CitizenK International : Vous travaillez désormais depuis plus de trente ans chez Tiffany, quels sont les grands chambardements ?
Quand je suis arrivée, il n’y avait que douze boutiques en tout et pour tout. Au début, tous les bijoux étaient faits dans le building de la 5° Avenue. Il y avait de vieilles dames avec des cheveux un peu mauve qui enfilaient les perles. Je faisais sans doute plus de pièces uniques que je n’en fais maintenant, mais on ne travaille pas avec douze boutiques comme avec 350.
CitizenK International : La chanteuse Barbara disparaissait il y a vingt ans, quel est le fruit de votre collaboration pour sa pièce de théâtre ?
Paloma Picasso : C’est comme ça que je suis entrée dans ce monde de la création.
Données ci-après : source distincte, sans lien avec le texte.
Glycine and Serine Metabolism in an organism or community that the file does not name
Subsystem of SRR9220159.asm1 (Gibbons-Lab/2021_microbiome_course_data), a genome-scale metabolic model of an organism or community that the file does not name. It holds 17 reactions and 30 genes.
The model file names no subsystems; reactions are grouped by the subsystem or pathway that their identifiers have in BiGG, VMH, KEGG or MetaCyc.

1. 4-hydroxy-L-threonine aldolase (4HTHRA)
   4-Hydroxy-L-threonine ⇌ Glycolaldehyde + Glycine  (cytosol)
   Genes: k141_71_54

2. Glycine hydroxymethyltransferase, reversible (GHMT2r), EC 2.1.2.1
   L-Serine + 5,6,7,8-Tetrahydrofolate ⇌ Glycine + H2O + 5,10-Methylenetetrahydrofolate  (cytosol)
   Genes: k141_126_3 or k141_47_78

3. Glycine C-acetyltransferase (GLYAT), EC 2.3.1.29, 2.3.1.37
   Acetyl-CoA + Glycine ⇌ L-2-Amino-3-oxobutanoate + Coenzyme A  (cytosol)
   Genes: k141_87_24

4. (S)-alpha-hydroxyglutarate dehydrogenase (AHGDx), EC 1.1.1.272, 1.1.1.399
   (S)-2-Hydroxyglutarate + Nicotinamide adenine dinucleotide ⇌ 2-Oxoglutarate + H+ + Nicotinamide adenine dinucleotide - reduced  (cytosol)
   Genes: k141_206_59 or k141_215_91

5. D-serine dehydrogenase (DSERDHr)
   Nicotinamide adenine dinucleotide phosphate + D-Serine ⇌ 2-Aminomalonate semialdehyde + H+ + Nicotinamide adenine dinucleotide phosphate - reduced  (cytosol)
   Genes: k141_21_36

6. L-serine dehydrogenase (LSERDHr), EC 1.1.1.276
   Nicotinamide adenine dinucleotide phosphate + L-Serine ⇌ 2-Aminomalonate semialdehyde + H+ + Nicotinamide adenine dinucleotide phosphate - reduced  (cytosol)
   Genes: k141_21_36

7. Glycerate kinase (GLYCK2), EC 2.7.1.165, 2.7.1.31
   ATP + (R)-Glycerate → D-Glycerate 2-phosphate + ADP + H+  (cytosol)
   Genes: k141_215_77 or k141_232_39 or k141_88_52

8. Homoserine dehydrogenase  NADH   irreversible (HSDxi), EC 1.1.1.3
   L-Aspartate 4-semialdehyde + H+ + Nicotinamide adenine dinucleotide - reduced → L-Homoserine + Nicotinamide adenine dinucleotide  (cytosol)
   Genes: k141_235_90

9. Phosphoglycerate dehydrogenase (PGCD), EC 1.1.1.95
   3-Phospho-D-glycerate + Nicotinamide adenine dinucleotide → 3-Phosphohydroxypyruvate + H+ + Nicotinamide adenine dinucleotide - reduced  (cytosol)
   Genes: k141_135_10 or k141_201_37 or k141_206_59

10. Phosphoserine transaminase (PSERT), EC 2.6.1.52
   3-Phosphohydroxypyruvate + L-Glutamate → 2-Oxoglutarate + O-Phospho-L-serine  (cytosol)
   Genes: k141_41_14

11. Phosphoserine phosphatase (L-serine) (PSP_L), EC 3.1.3.3
   H2O + O-Phospho-L-serine → Phosphate + L-Serine  (cytosol)
   Genes: k141_24_29 or k141_253_53

12. L-serine deaminase (SERD_L), EC 4.3.1.15, 4.3.1.17, 4.3.1.19
   L-Serine → Ammonium + Pyruvate  (cytosol)
   Genes: k141_101_18 or k141_113_9 or k141_215_55 or k141_26_9 or k141_88_43 or k141_88_48 or (k141_101_18 and k141_215_55)

13. Phospho-L-serine phosphatase (periplasmic) (PSP_Lpp), EC 3.1.3.3
   H2O + O-Phospho-L-serine → Phosphate + L-Serine  (periplasm)
   Genes: k141_140_68 or k141_60_112

14. Sarcosine oxidase (SARCOX), EC 1.5.3.1
   H2O + O2 + Sarcosine → Formaldehyde + Glycine + Hydrogen peroxide  (cytosol)
   Genes: k141_106_26 or k141_47_81

15. D-serine deaminase (SERD_D), EC 4.3.1.18
   D-Serine → Ammonium + Pyruvate  (cytosol)
   Genes: k141_101_18 or k141_201_8

16. S-2-hydroxyglutarate oxidase (SHGO)
   (S)-2-Hydroxyglutarate + O2 → 2-Oxoglutarate + Hydrogen peroxide  (cytosol)
   Genes: k141_211_4

17. L-threonine dehydrogenase (THRD), EC 1.1.1.103
   Nicotinamide adenine dinucleotide + L-Threonine → L-2-Amino-3-oxobutanoate + H+ + Nicotinamide adenine dinucleotide - reduced  (cytosol)
   Genes: k141_87_23 or k141_94_33

Genes: k141_71_54, k141_206_59, k141_215_91, k141_21_36, k141_126_3, k141_47_78, k141_87_24, k141_215_77, k141_232_39, k141_88_52, k141_235_90, k141_135_10, k141_201_37, k141_41_14, k141_24_29, k141_253_53, k141_140_68, k141_60_112, k141_106_26, k141_47_81, k141_101_18, k141_201_8, k141_113_9, k141_215_55, k141_26_9, k141_88_43, k141_88_48, k141_211_4, k141_87_23, k141_94_33
AGORA2 Bacteroides vulgatus ERR2230095: Exchange/demand reaction
Organism: Bacteroides vulgatus ERR2230095
157 reactions and 108 genes.

reaction | equation | compartment | EC | gene rule | PMID
Demand for ATP, Cytosolic | ATP + Water → ADP + proton + hydrogenphosphate | cytosol | - | - | -
DNA replication | → DNA replication | cytosol | - | ERR2230095.contigs.RAST.CDS.87 and ERR2230095.contigs.RAST.CDS.671 and ERR2230095.contigs.RAST.CDS.3778 and ERR2230095.contigs.RAST.CDS.1967 and ERR2230095.contigs.RAST.CDS.2842 and ERR2230095.contigs.RAST.CDS.4072 and ERR2230095.contigs.RAST.CDS.3640 and ERR2230095.contigs.RAST.CDS.1743 and ERR2230095.contigs.RAST.CDS.483 and ERR2230095.contigs.RAST.CDS.2848 and ERR2230095.contigs.RAST.CDS.3282 and unknown genes and ERR2230095.contigs.RAST.CDS.1917 and unknown genes and (ERR2230095.contigs.RAST.CDS.1480 or ERR2230095.contigs.RAST.CDS.3311 or ERR2230095.contigs.RAST.CDS.4934 or ERR2230095.contigs.RAST.CDS.1443 or ERR2230095.contigs.RAST.CDS.37 or ERR2230095.contigs.RAST.CDS.4013 or ERR2230095.contigs.RAST.CDS.4715 or ERR2230095.contigs.RAST.CDS.1534 or ERR2230095.contigs.RAST.CDS.1445 or ERR2230095.contigs.RAST.CDS.1394) and ERR2230095.contigs.RAST.CDS.2854 and (ERR2230095.contigs.RAST.CDS.2796 or ERR2230095.contigs.RAST.CDS.3345 or ERR2230095.contigs.RAST.CDS.1130 or ERR2230095.contigs.RAST.CDS.2995) and ERR2230095.contigs.RAST.CDS.773 and unknown genes | -
Protein biosynthesis | → Protein biosynthesis | cytosol | - | ERR2230095.contigs.RAST.CDS.1247 and ERR2230095.contigs.RAST.CDS.2054 and unknown gene and ERR2230095.contigs.RAST.CDS.667 and unknown gene and ERR2230095.contigs.RAST.CDS.70 and ERR2230095.contigs.RAST.CDS.4468 and ERR2230095.contigs.RAST.CDS.2081 and ERR2230095.contigs.RAST.CDS.4483 and ERR2230095.contigs.RAST.CDS.2944 and ERR2230095.contigs.RAST.CDS.2118 and ERR2230095.contigs.RAST.CDS.2836 and ERR2230095.contigs.RAST.CDS.4481 and ERR2230095.contigs.RAST.CDS.4488 and ERR2230095.contigs.RAST.CDS.1248 and ERR2230095.contigs.RAST.CDS.4484 and ERR2230095.contigs.RAST.CDS.4477 and ERR2230095.contigs.RAST.CDS.4800 and ERR2230095.contigs.RAST.CDS.2498 and ERR2230095.contigs.RAST.CDS.452 and ERR2230095.contigs.RAST.CDS.2789 and ERR2230095.contigs.RAST.CDS.4470 and ERR2230095.contigs.RAST.CDS.2055 and ERR2230095.contigs.RAST.CDS.4482 and ERR2230095.contigs.RAST.CDS.2133 and ERR2230095.contigs.RAST.CDS.4317 and ERR2230095.contigs.RAST.CDS.4479 and ERR2230095.contigs.RAST.CDS.4461 and ERR2230095.contigs.RAST.CDS.1737 and ERR2230095.contigs.RAST.CDS.4480 and ERR2230095.contigs.RAST.CDS.4356 and ERR2230095.contigs.RAST.CDS.4613 and ERR2230095.contigs.RAST.CDS.4457 and ERR2230095.contigs.RAST.CDS.4473 and ERR2230095.contigs.RAST.CDS.4502 and ERR2230095.contigs.RAST.CDS.4475 and ERR2230095.contigs.RAST.CDS.2956 and unknown gene and ERR2230095.contigs.RAST.CDS.4280 and unknown gene and ERR2230095.contigs.RAST.CDS.4493 and ERR2230095.contigs.RAST.CDS.4460 and ERR2230095.contigs.RAST.CDS.4466 and ERR2230095.contigs.RAST.CDS.4489 and ERR2230095.contigs.RAST.CDS.4494 and ERR2230095.contigs.RAST.CDS.4467 and ERR2230095.contigs.RAST.CDS.4474 and ERR2230095.contigs.RAST.CDS.2839 and ERR2230095.contigs.RAST.CDS.3432 and unknown gene and ERR2230095.contigs.RAST.CDS.4355 and ERR2230095.contigs.RAST.CDS.4535 and unknown gene and ERR2230095.contigs.RAST.CDS.2080 and ERR2230095.contigs.RAST.CDS.2692 and ERR2230095.contigs.RAST.CDS.4462 and ERR2230095.contigs.RAST.CDS.4495 and ERR2230095.contigs.RAST.CDS.4357 and ERR2230095.contigs.RAST.CDS.2838 and ERR2230095.contigs.RAST.CDS.4472 and ERR2230095.contigs.RAST.CDS.4740 and ERR2230095.contigs.RAST.CDS.4459 and ERR2230095.contigs.RAST.CDS.4478 and ERR2230095.contigs.RAST.CDS.1326 and ERR2230095.contigs.RAST.CDS.2079 and ERR2230095.contigs.RAST.CDS.4469 and ERR2230095.contigs.RAST.CDS.4362 and ERR2230095.contigs.RAST.CDS.4471 and ERR2230095.contigs.RAST.CDS.2250 and ERR2230095.contigs.RAST.CDS.4486 and ERR2230095.contigs.RAST.CDS.3780 and ERR2230095.contigs.RAST.CDS.1662 and ERR2230095.contigs.RAST.CDS.2678 and ERR2230095.contigs.RAST.CDS.4476 and ERR2230095.contigs.RAST.CDS.4694 and ERR2230095.contigs.RAST.CDS.2051 and ERR2230095.contigs.RAST.CDS.4485 | -
RNA transcription | → RNA transcription | cytosol | - | unknown genes and ERR2230095.contigs.RAST.CDS.4492 and ERR2230095.contigs.RAST.CDS.4331 and ERR2230095.contigs.RAST.CDS.3258 and ERR2230095.contigs.RAST.CDS.449 and ERR2230095.contigs.RAST.CDS.4577 and unknown gene and ERR2230095.contigs.RAST.CDS.4458 and ERR2230095.contigs.RAST.CDS.2849 and ERR2230095.contigs.RAST.CDS.4254 and unknown gene and ERR2230095.contigs.RAST.CDS.4491 | -
Boundary reactions, cytosol, leaves the system: 4-Hydroxy-benzyl alcohol; 5-deoxyribose; 5-Methylthio-D-ribose.
Boundary reactions, cytosol, both ways: 4,5-dihydroxy-2,3-pentanedione; Produced biomass.
Boundary reactions, extracellular space, both ways: (S)-propane-1,2-diol; meso-2,6-Diaminoheptanedioate; 2-Oxobutanoate; 4-Aminobutanoate; 7-Dehydrochenodeoxycholate; 3alpha,12alpha-Dihydroxy-7-oxo-5beta-cholanate; chenodeoxycholate; protein-linked serine or threonine residue (O-glycosylation site); T antigen (core 1); Tn antigen; Tyr-194 of apo-glycogenin protein (primer for glycogen synthesis); Acetate; N-acetyl-D-galactosamine; N-acetyl-D-glucosamine; N-acetylneuraminate; Adenine; Adenosine; Adenosylcobalamin; L-alanine; L-alanyl-L-aspartate; L-alanyl-L-glutamine; L-alanyl-L-glutamate; L-alanylglycine; L-alanyl-L-histidine; L-alanyl-L-leucine; L-alanyl-L-threonine; Amylopectin, 900 repeat units; amylose (n=300 repeat units, alpha-1,4-glc); L-arabinose; Arabinoxylan; Arabinotriose; Arsenobetaine; L-asparagine; benzoate; Benzamide; calcium(2+); Cob(I)alamin; Cob(II)alamin; Cadmium; L-cysteinylglycine; Cholate; Chloride; Carbon dioxide; Co2+; Core 2; Core 3; Core 4; Core 5; Core 6; Core 7; Core 8; chromate; crotonobetaine; Cu2+; L-cysteine; deoxycholic acid; Dextrin; disialyl-T antigen; F1alpha; Fe2+; Fe3+; Formate; D-Fructose; Fumarate; D-Galactose; galactitol; D-Galacturonate; D-Glucosamine; gamma-butyrobetaine; glycolaldehyde; D-glucose; D-glucuronate; L-glutamate; Glycine; Glycyl-L-asparagine; Glycyl-L-aspartate; glycine betaine; Gly-Cys; Glycyl-L-glutamine; Glycyl-L-glutamate; glycogen, structure 2 (glycogenin-1,6-{7[1,4-Glc], 4[1,4-Glc]}); glycogen, structure 4 (glycogenin-1,6-{2[1,4-Glc], [1,4-Glc]}); glycogen, structure 5 (glycogenin-2[1,4-Glc]); Glycylleucine; Glycyl-L-methionine; Glycylphenylalanine; Glycylproline; Glycyl-L-tyrosine; GlcNAc-alpha-1,4-Core 1; GlcNAc-alpha-1,4-Core 2; proton; Hydrogen; Water; Hydrogen sulfide; Hg2+; Chicory inulin; Isobutyrate, 2-Methylpropanoate; Isocaproate; Isovalerate, 3-Methylbutanoate; potassium; Kestose (2 fru, 1 glc inulin-type fructo-oligosaccharide); Kestopentaose (4 fru, 1 glc inulin-type fructo-oligosaccharide); Kestotetraose (3 fru, 1 glc inulin-type fructo-oligosaccharide); D-lactate; L-lactate; Lactose; L-leucine; Maltose; maltotriose; D-Mannose; mannotriose (beta-1,4); Melibiose; L-methionine; L-methionyl-L-alanine; magnesium; Mn2+; Menaquinone 7; Menaquinone 8; Sodium; Ammonium; O2; Lead; Protoheme; hydrogenphosphate; Propionate; Diphosphate; L-proline; Putrescine; Pyruvate; Raffinose; Riboflavin; L-Rhamnose; sialyl-T antigen; sialyl-Tn antigen; L-serine; sulfate; Spermidine; Stachyose; Succinate; Sucrose; tetradecanoate (n-C14:0); Urea; L-valine; Xanthine; xanthosine; aldehydo-D-xylose; Xylooligosaccharide, xylotetraose; Zinc.

Genes: ERR2230095.contigs.RAST.CDS.87, ERR2230095.contigs.RAST.CDS.671, ERR2230095.contigs.RAST.CDS.3778, ERR2230095.contigs.RAST.CDS.1967, ERR2230095.contigs.RAST.CDS.2842, ERR2230095.contigs.RAST.CDS.4072, ERR2230095.contigs.RAST.CDS.3640, ERR2230095.contigs.RAST.CDS.1743, ERR2230095.contigs.RAST.CDS.483, ERR2230095.contigs.RAST.CDS.2848, ERR2230095.contigs.RAST.CDS.3282, ERR2230095.contigs.RAST.CDS.1917, ERR2230095.contigs.RAST.CDS.1480, ERR2230095.contigs.RAST.CDS.3311, ERR2230095.contigs.RAST.CDS.4934, ERR2230095.contigs.RAST.CDS.1443, ERR2230095.contigs.RAST.CDS.37, ERR2230095.contigs.RAST.CDS.4013, ERR2230095.contigs.RAST.CDS.4715, ERR2230095.contigs.RAST.CDS.1534, ERR2230095.contigs.RAST.CDS.1445, ERR2230095.contigs.RAST.CDS.1394, ERR2230095.contigs.RAST.CDS.2854, ERR2230095.contigs.RAST.CDS.2796, ERR2230095.contigs.RAST.CDS.3345, ERR2230095.contigs.RAST.CDS.1130, ERR2230095.contigs.RAST.CDS.2995, ERR2230095.contigs.RAST.CDS.773, ERR2230095.contigs.RAST.CDS.1247, ERR2230095.contigs.RAST.CDS.2054, ERR2230095.contigs.RAST.CDS.667, ERR2230095.contigs.RAST.CDS.70, ERR2230095.contigs.RAST.CDS.4468, ERR2230095.contigs.RAST.CDS.2081, ERR2230095.contigs.RAST.CDS.4483, ERR2230095.contigs.RAST.CDS.2944, ERR2230095.contigs.RAST.CDS.2118, ERR2230095.contigs.RAST.CDS.2836, ERR2230095.contigs.RAST.CDS.4481, ERR2230095.contigs.RAST.CDS.4488, ERR2230095.contigs.RAST.CDS.1248, ERR2230095.contigs.RAST.CDS.4484, ERR2230095.contigs.RAST.CDS.4477, ERR2230095.contigs.RAST.CDS.4800, ERR2230095.contigs.RAST.CDS.2498, ERR2230095.contigs.RAST.CDS.452, ERR2230095.contigs.RAST.CDS.2789, ERR2230095.contigs.RAST.CDS.4470, ERR2230095.contigs.RAST.CDS.2055, ERR2230095.contigs.RAST.CDS.4482, ERR2230095.contigs.RAST.CDS.2133, ERR2230095.contigs.RAST.CDS.4317, ERR2230095.contigs.RAST.CDS.4479, ERR2230095.contigs.RAST.CDS.4461, ERR2230095.contigs.RAST.CDS.1737, ERR2230095.contigs.RAST.CDS.4480, ERR2230095.contigs.RAST.CDS.4356, ERR2230095.contigs.RAST.CDS.4613, ERR2230095.contigs.RAST.CDS.4457, ERR2230095.contigs.RAST.CDS.4473, ERR2230095.contigs.RAST.CDS.4502, ERR2230095.contigs.RAST.CDS.4475, ERR2230095.contigs.RAST.CDS.2956, ERR2230095.contigs.RAST.CDS.4280, ERR2230095.contigs.RAST.CDS.4493, ERR2230095.contigs.RAST.CDS.4460, ERR2230095.contigs.RAST.CDS.4466, ERR2230095.contigs.RAST.CDS.4489, ERR2230095.contigs.RAST.CDS.4494, ERR2230095.contigs.RAST.CDS.4467, ERR2230095.contigs.RAST.CDS.4474, ERR2230095.contigs.RAST.CDS.2839, ERR2230095.contigs.RAST.CDS.3432, ERR2230095.contigs.RAST.CDS.4355, ERR2230095.contigs.RAST.CDS.4535, ERR2230095.contigs.RAST.CDS.2080, ERR2230095.contigs.RAST.CDS.2692, ERR2230095.contigs.RAST.CDS.4462, ERR2230095.contigs.RAST.CDS.4495, ERR2230095.contigs.RAST.CDS.4357, ERR2230095.contigs.RAST.CDS.2838, ERR2230095.contigs.RAST.CDS.4472, ERR2230095.contigs.RAST.CDS.4740, ERR2230095.contigs.RAST.CDS.4459, ERR2230095.contigs.RAST.CDS.4478, ERR2230095.contigs.RAST.CDS.1326, ERR2230095.contigs.RAST.CDS.2079, ERR2230095.contigs.RAST.CDS.4469, ERR2230095.contigs.RAST.CDS.4362, ERR2230095.contigs.RAST.CDS.4471, ERR2230095.contigs.RAST.CDS.2250, ERR2230095.contigs.RAST.CDS.4486, ERR2230095.contigs.RAST.CDS.3780, ERR2230095.contigs.RAST.CDS.1662, ERR2230095.contigs.RAST.CDS.2678, ERR2230095.contigs.RAST.CDS.4476, ERR2230095.contigs.RAST.CDS.4694, ERR2230095.contigs.RAST.CDS.2051, ERR2230095.contigs.RAST.CDS.4485, ERR2230095.contigs.RAST.CDS.4492, ERR2230095.contigs.RAST.CDS.4331, ERR2230095.contigs.RAST.CDS.3258, ERR2230095.contigs.RAST.CDS.449, ERR2230095.contigs.RAST.CDS.4577, ERR2230095.contigs.RAST.CDS.4458, ERR2230095.contigs.RAST.CDS.2849, ERR2230095.contigs.RAST.CDS.4254, ERR2230095.contigs.RAST.CDS.4491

On m’avait demandé de lui trouver un bijou et comme je ne l’ai pas trouvé, je le lui ai fabriqué. Je le voyais comme une sorte de lettre. C’était un cœur avec un tissu très spécial, à l’intérieur j’avais mis des espèces de grigris et je pensais qu’elle l’ouvrirait. Mais elle ne l’a jamais ouvert et l’a gardé comme un porte-bonheur.
CitizenK International : Vous avez un jour déclaré au sujet des faux tableaux, “les faussaires, il faudrait leur couper les mains”, vous-même, avez-vous été copiée ?
Paloma Picasso : Heureusement ! En se promenant à Hong Kong, on peut acheter des faux Paloma. Si on n’est pas copié, c’est qu’on n’a pas réussi. Mais l’idée de couper les mains de qui que ce soit me parait abominable !
CitizenK International : Jeune, vous étiez méfiante. Est-ce toujours aussi difficile de porter ce nom ?
Paloma Picasso : C’est très difficile mais en même temps, il faut reconnaître que cela ouvre beaucoup de portes. C’était à moi d’en faire quelque chose pour être d’autant meilleure et de ne pas le vivre comme une malédiction. Il y a une lumière dirigée sur moi, ça donne moins le droit à l’erreur. On m’a souvent montrée du doigt en s’exclamant, “Oh ! la fille de Picasso !” Je me suis dit que ça finirait par s’arrêter un jour et ça s’est effectivement arrêté et j’ai fini par me relaxer. Une fois, j’ai même entendu un fou furieux s’exclamer : “Ah Picasso, le père de Paloma !”
CitizenK International : Vous reconnaît-on toujours dans la rue ?
Paloma Picasso : Un jour, un homme beau et élégant m’a arrêtée sur un passage clouté dans la rue de Rivoli et m’a dit : “Vous, vous êtes la pharmacienne qui ressemble à Paloma Picasso !” Je lui ai répondu : “Mais je suis Paloma Picasso !” Il est resté planté, sidéré. J’adore aussi quand des gens me demandent le chemin du musée Picasso car j’habite à côté quand je viens à Paris. Cela m’amuse de voir l’expression de leur visage changer pendant mon explication.